Nevertheless, once institutionalised, these frameworks acquired a momentum of their own. Ministers of all parties could claim that they were simply “following the science” or “meeting our legal obligations.” The democratic process was effectively sidelined. The electorate might vote for change, but the rules — written by unelected bodies, endorsed by departing prime ministers, and enforced by statute — ensured that the direction of travel remained the same.
The Hidden Continuity of Blairite Influence
Tony Blair’s presence loomed large in this era, even in absentia. His Institute for Global Change, launched in 2016, was advising governments across Africa, the Middle East, and Europe on climate and governance strategies. Its staff included many former civil servants and political operatives who had cut their teeth in Whitehall during Blair’s premiership. Meanwhile, the Common Purpose network, often described as a leadership training organisation but in practice a mechanism for embedding a shared ideological agenda across institutions, continued to place its alumni in key positions across government departments, NGOs, and corporate boards⁴.
Thus, even as the public was told they had “taken back control” from Brussels, the machinery of globalist climate governance — designed in the Blair years and carried forward by his allies — remained firmly in place.

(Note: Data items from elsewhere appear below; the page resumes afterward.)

Column: 12957_2026_4546_MOESM3_ESM.csv--Unnamed_105
Genes (70): AAGAB, ABCD4, ABHD14A, ANAPC2, APOO, ARHGEF25, ARL4C, BAHD1, BCL2L2, CASP5, CD28, CD63, CDCA2, CEACAM19, CLIC4, COPZ1, COQ8B, CPB2, CTDSP2, DMRTA1, DNAJA3, DNAJC14, EIF5A2, ERRFI1, FBXO3, FRY, GABRD, GABRR2, GDI2, HSD17B4, IRF8, MAP3K4, MBD4, MFSD2B, MIF4GD, MIPOL1, MYO18A, NEBL, NEGR1, NR6A1, NUDT8, PAQR3, PCNA, PHLPP1, PLIN1, POLR2E, PRDX5, PYROXD1, RAB9A, RHOBTB3, RPS6KA1, RSPO3, SERPINA3, SFRP4, SIGLEC7, STARD3NL, STK4, SUN2, SYTL1, TBCCD1, TOB1, TPBG, TRIM56, UBXN2B, UMAD1, UNC80, ZBTB32, ZC3HAV1L, ZFPM2, ZNF684

Column: 12957_2026_4546_MOESM3_ESM.csv--Unnamed_106
Genes (78): ACY1, AGO2, ALMS1, ANKRD55, ARG2, ARSB, ASAH2B, BMAL2, C3orf70, CAMK2G, CDC42EP4, CDCA7, CDK5RAP3, CHCHD7, CHIT1, CHMP1B, CLCC1, DEMA1, DKK2, DOK3, ECM1, EPC1, ERCC6, FAM111A, FBXO45, FGD2, FIBP, GNPNAT1, HLA-DOA, HLA-DPA1, HS6ST1, HSPH1, ISOC1, KLF5, KLLN, KRT23, MAPK1IP1L, MED19, MEF2B, MICB, MYL6B, NAT8, NFKBIA, NIPAL4, NNAT, NOM1, OGFRL1, OSTC, PIGA, POLRMT, POPDC2, PPIL3, PPP1R14C, PPP2R5A, PRXL2C, RAP1GAP2, RGS4, RNF130, RPS7, RTN4IP1, SGIP1, SLC30A4, STAMBP, SYTL4, TBC1D10A, TBC1D7, TCHP, TIFAB, TMIGD2, TOPBP1, TRIM26, TSC22D2, TSSK3, UTP15, XRCC1, YAF2, ZC2HC1C, ZNF835

Column: 12957_2026_4546_MOESM3_ESM.csv--Unnamed_107
Genes (62): BCR, BTLA, C8orf33, CACNB1, CALM1, CCNB1IP1, CD37, CDHR3, CKMT1B, CKS2, CMC2, DLG1, DMAC2L, EPB41L2, ERBB3, FAM114A1, GEMIN8, GGNBP2, GIMAP7, GPAM, HCLS1, HLA-DQB2, HLA-G, HMGXB3, HTRA4, ING5, KRABD5, LAD1, MAP3K10, MATN3, MIIP, MRPL16, MTERF2, NIPSNAP3B, P2RY1, PIK3R4, PLSCR3, PMEL, PPP2CA, RABGAP1L, RALA, RIPK3, RPS18, RSPH3, RUMY2, SARNP, SERPINI1, SLC16A2, SLC25A16, SLC9D1, TCEAL4, TECR, TJAP1, TMEM41A, TOGARAM1, TP53TG5, VCAN, WDCP, WNT4, YWHAH, ZNF32, ZRSR2

Column: 12957_2026_4546_MOESM3_ESM.csv--Unnamed_108
Genes (73): ATL1, BRMS1, C11orf24, C11orf91, CCDC57, CCPG1, CD226, CD302, CDC42BPG, CDKL2, COL1A1, DHX32, DNAI4, DNAJC2, DNMBP, DOHH, DRC2, DSP, E2F8, EMCN, ERAP2, ERCC8, FRMD6, HOXA13, IDH1, IDS, IGSF10, KLF11, L3MBTL3, LBH, LBR, LHFPL2, LRCH3, LYVE1, MAP10, MPPE1, MTIF3, NISCH, OLFML2B, P2RY13, PGRMC2, PICALM, PIGF, RABEPK, RGPD8, RNASE2, RNF216, RP9, RPS27A, SEC24D, SH2D2A, SLC15A2, SLC22A3, SLC33A1, SMARCB1, SPATA24, SUPT16H, SYN3, THRB, TIPE2, TLR7, TMEM229B, TSPYL1, TXNDC11, UBE3B, UTS2B, WNT6, ZFAND3, ZFP1, ZNF501, ZNF524, ZNF708, ZNF746

Column: 12957_2026_4546_MOESM3_ESM.csv--Unnamed_109
Genes (71): ADPRH, AKAP5, ALG13, ATP6V1D, BLOC1S2, C20orf204, CASS4, CCL13, CHRAC1, CHRNA6, CHST14, CLPB, CNKSR2, CPA3, DCBLD2, DENND2D, DIAPH2, DTNB, FAM111B, FAM151B, FAT2, FIG4, FNBP1, HMCN1, HMGB2, IPO7, ITPR3, KIF21A, LRRC39, LRRC8A, LYSET, MORC2, MRPL11, MRPS28, MYO1F, NME7, PDCD6IP, PODN, POLE, POM121C, PPP1R16A, PROSER1, RBFOX2, RBM43, RETREG1, RNF217, RPS15A, SEC24C, SEMA3G, SETD3, SHLD3, SLC25A13, SLC35A2, SPAG4, SUMO1, SYCP2, TAGLN2, TAOK1, TFR2, TIMP4, TMEM161A, TSPAN12, TXK, ULK1, WASHC2C, WDR46, YEATS2, YJU2B, ZNF200, ZNF512, ZSCAN30

Column: 12957_2026_4546_MOESM3_ESM.csv--Unnamed_110
Genes (72): ANKRD13A, ARR3, ASCC1, ATP9A, BRD3OS, CCDC39, CD209, CD300LB, CD63, CD7, CDK2AP1, CDPF1, CENPH, CEP128, COMMD5, CTXND1, CYP20A1, DHRSX, DLL1, DYRK2, EHF, EHHADH, EIF4H, ETFDH, EZR, FCER2, FNDC3B, GDAP1, GDF9, H3-5, HERPUD1, HSD17B4, IL18BP, IL7, IMPDH2, LAMP3, LITAF, MEF2C, MR1, MTMR10, ODC1, PAG1, PBK, PELI1, PILRA, PIP4P2, PLCXD2, PLEKHM3, POU3F1, PPM1F, RANBP10, RASSF10, RECQL4, ROR2, RPS6, SLC35G1, SLF1, SNAPC2, SSNA1, SYT17, TBCC, TEKT3, TP53INP1, UBN2, UPF3A, VEZF1, VPS8, VRK1, WDR11, WNT9A, ZBTB14, ZNF572

Column: 12957_2026_4546_MOESM3_ESM.csv--Unnamed_111
Genes (66): ANKMY2, ANKRD36C, ARSB, ATP10D, BIK, C19orf53, CANX, CD79A, CEP97, COL16A1, CTBP2, CYBA, DAAM1, DCAF11, DEMA1, DHFR, DHRS12, DONSON, FBXL5, FGL2, FOXO1, GMDS, GPN1, GRAMD1C, GSE1, GTPBP4, IFI16, ITGAD, KCNQ1, KLC3, KNSTRN, LAMTOR2, LAPTM4A, LHX6, LRRC74BNL, LUC7L, MAGI2, MCM2, MLF1, MMP10, MRPS25, MTRES1, MUS81, NAP1L5, NDST2, NLGN2, NOS3, NSG1, P2RY8, POFUT4, PPT2, RDH16, S100A14, SERINC3, SHISA3, SLC17A5, SP4, SSH1, STARD9, TDO2, TLK2, TUBA3D, WNT2, ZNF132, ZNF493, ZRANB1

Column: 12957_2026_4546_MOESM3_ESM.csv--Unnamed_112
Genes (65): ADGRG5, AIM2, AMY2B, ANKMY1, ATP2A1, BLTP3B, C1orf35, CCL3L1, CNBP, CNIH4, CRTC1, CTBP2, DTX3L, EGFR, ESYT2, FBXO43, FLT4, GULP1, HK3, HMGXB3, KCNK6, L3HYPDH, LYG1, MARCHF3, MMP1, MOAP1, MOSMO, MRPS30, MYH7B, NASP, NPIPB4, NUBPL, OR51E1, PIGX, R3HCC1L, RBP5, REV3L, RIBC2, RPAIN, RPL26, RPL27, SART1, SFSWAP, SHMT2, SMARCD3, SNCA, SPDYE18, SPIDR, STAB1, SYNE3, TBC1D24, THAP6, TJP1, TKFC, TNFRSF10D, TNFRSF18, TNFSF11, TOR3A, TTC38, TXNL1, VWA7, ZBTB22, ZBTB8A, ZFR, ZNF33B

Column: 12957_2026_4546_MOESM3_ESM.csv--Unnamed_113
Genes (72): AFG1L, ALDH18A1, ANKRD27, AQP5, ARHGAP19, BBS9, BCL2L2, BRD9, C10orf143, CCR5, CD302, CD99, EAF1, EGFL7, FAM181B, FBXL6, FCAR, FCER1A, GAB1, GGH, HCAR2, HOMER3, HSD11B1, IRF4, ITGAV, LCP1, LMO4, MAF, MCU, MITD1, MMP25, MND1, MOB3A, MRAS, MS4A1, MYO5A, MZT2B, NECTIN1, NPIPB2, NRBP2, NUDT12, OSBPL7, PCGF3, PCMTD2, PDE8B, PDHA1, PEX11B, PIGB, RARA, RBM34, RGL2, RNASEH2B, RPLP1, RPS14, RUMY4, SLC6A6, SPATA31H1, SPATA7, SS18, TCAP, TGFBI, TMCC1, TRPC1, USO1, UTP18, WHRN, WLS, WSB2, ZDHHC14, ZNF182, ZNF326, ZNF485

Column: 12957_2026_4546_MOESM3_ESM.csv--Unnamed_114
Genes (70): ADAM19, ALAD, ALCAM, ARHGAP25, ARL6IP1, BCDIN3D, C10orf95, CASZ1, CCDC200, CFL2, CHST11, CLTRN, CPT1B, DBP, DBR1, DIAPH2, DLX3, DNAJC17, DTYMK, EHBP1L1, EIF1AY, EIF3G, EPHB4, FAM168B, FH, GTF2I, INSR, IRF6, KCNIP3, KDM1B, MAP3K1, MAP7D2, MAPK1IP1L, MCTP1, MCU, MED10, METTL22, METTL26, MFSD8, MLLT11, MMP11, MYCBPAP, NACA, NFYB, NRL, NSMCE2, NUP160, PBLD, PGM2L1, PPP2R3A, PPRC1, PSMG4, PTK2B, RFC5, RNASET2, RSPH4A, SCAF1, SERAC1, SLC18B1, SMO, SPNS2, TCF7, THAP9, TIMM23B, TRIM24, TUBD1, UBLCP1, UNG, VAPA, XPO1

Sovereignty was not restored; it was redefined. The power to make fundamental decisions about Britain’s energy and economy now lay with a constellation of quangos, regulators, and international agreements that no general election could overturn.
This was the true legacy of the Blair–Brown–Cameron era: the creation of a political economy in which democratic choice was subordinated to technocratic necessity, and in which the costs of energy transition were borne disproportionately by ordinary households and industries.
Endnotes (Part D)
1. UK Government. The Climate Change Act 2008 (2050 Target Amendment) Order 2019, legislation.gov.uk.
2. HM Treasury. The Green Book: Central Government Guidance on Appraisal and Evaluation, 2020 update.
3. Ofgem. Household Energy Bills Explained, 2021; Department for Business, Energy & Industrial Strategy (BEIS), Quarterly Energy Prices, 2022.
4. Common Purpose UK. Global Leadership Programmes, official website.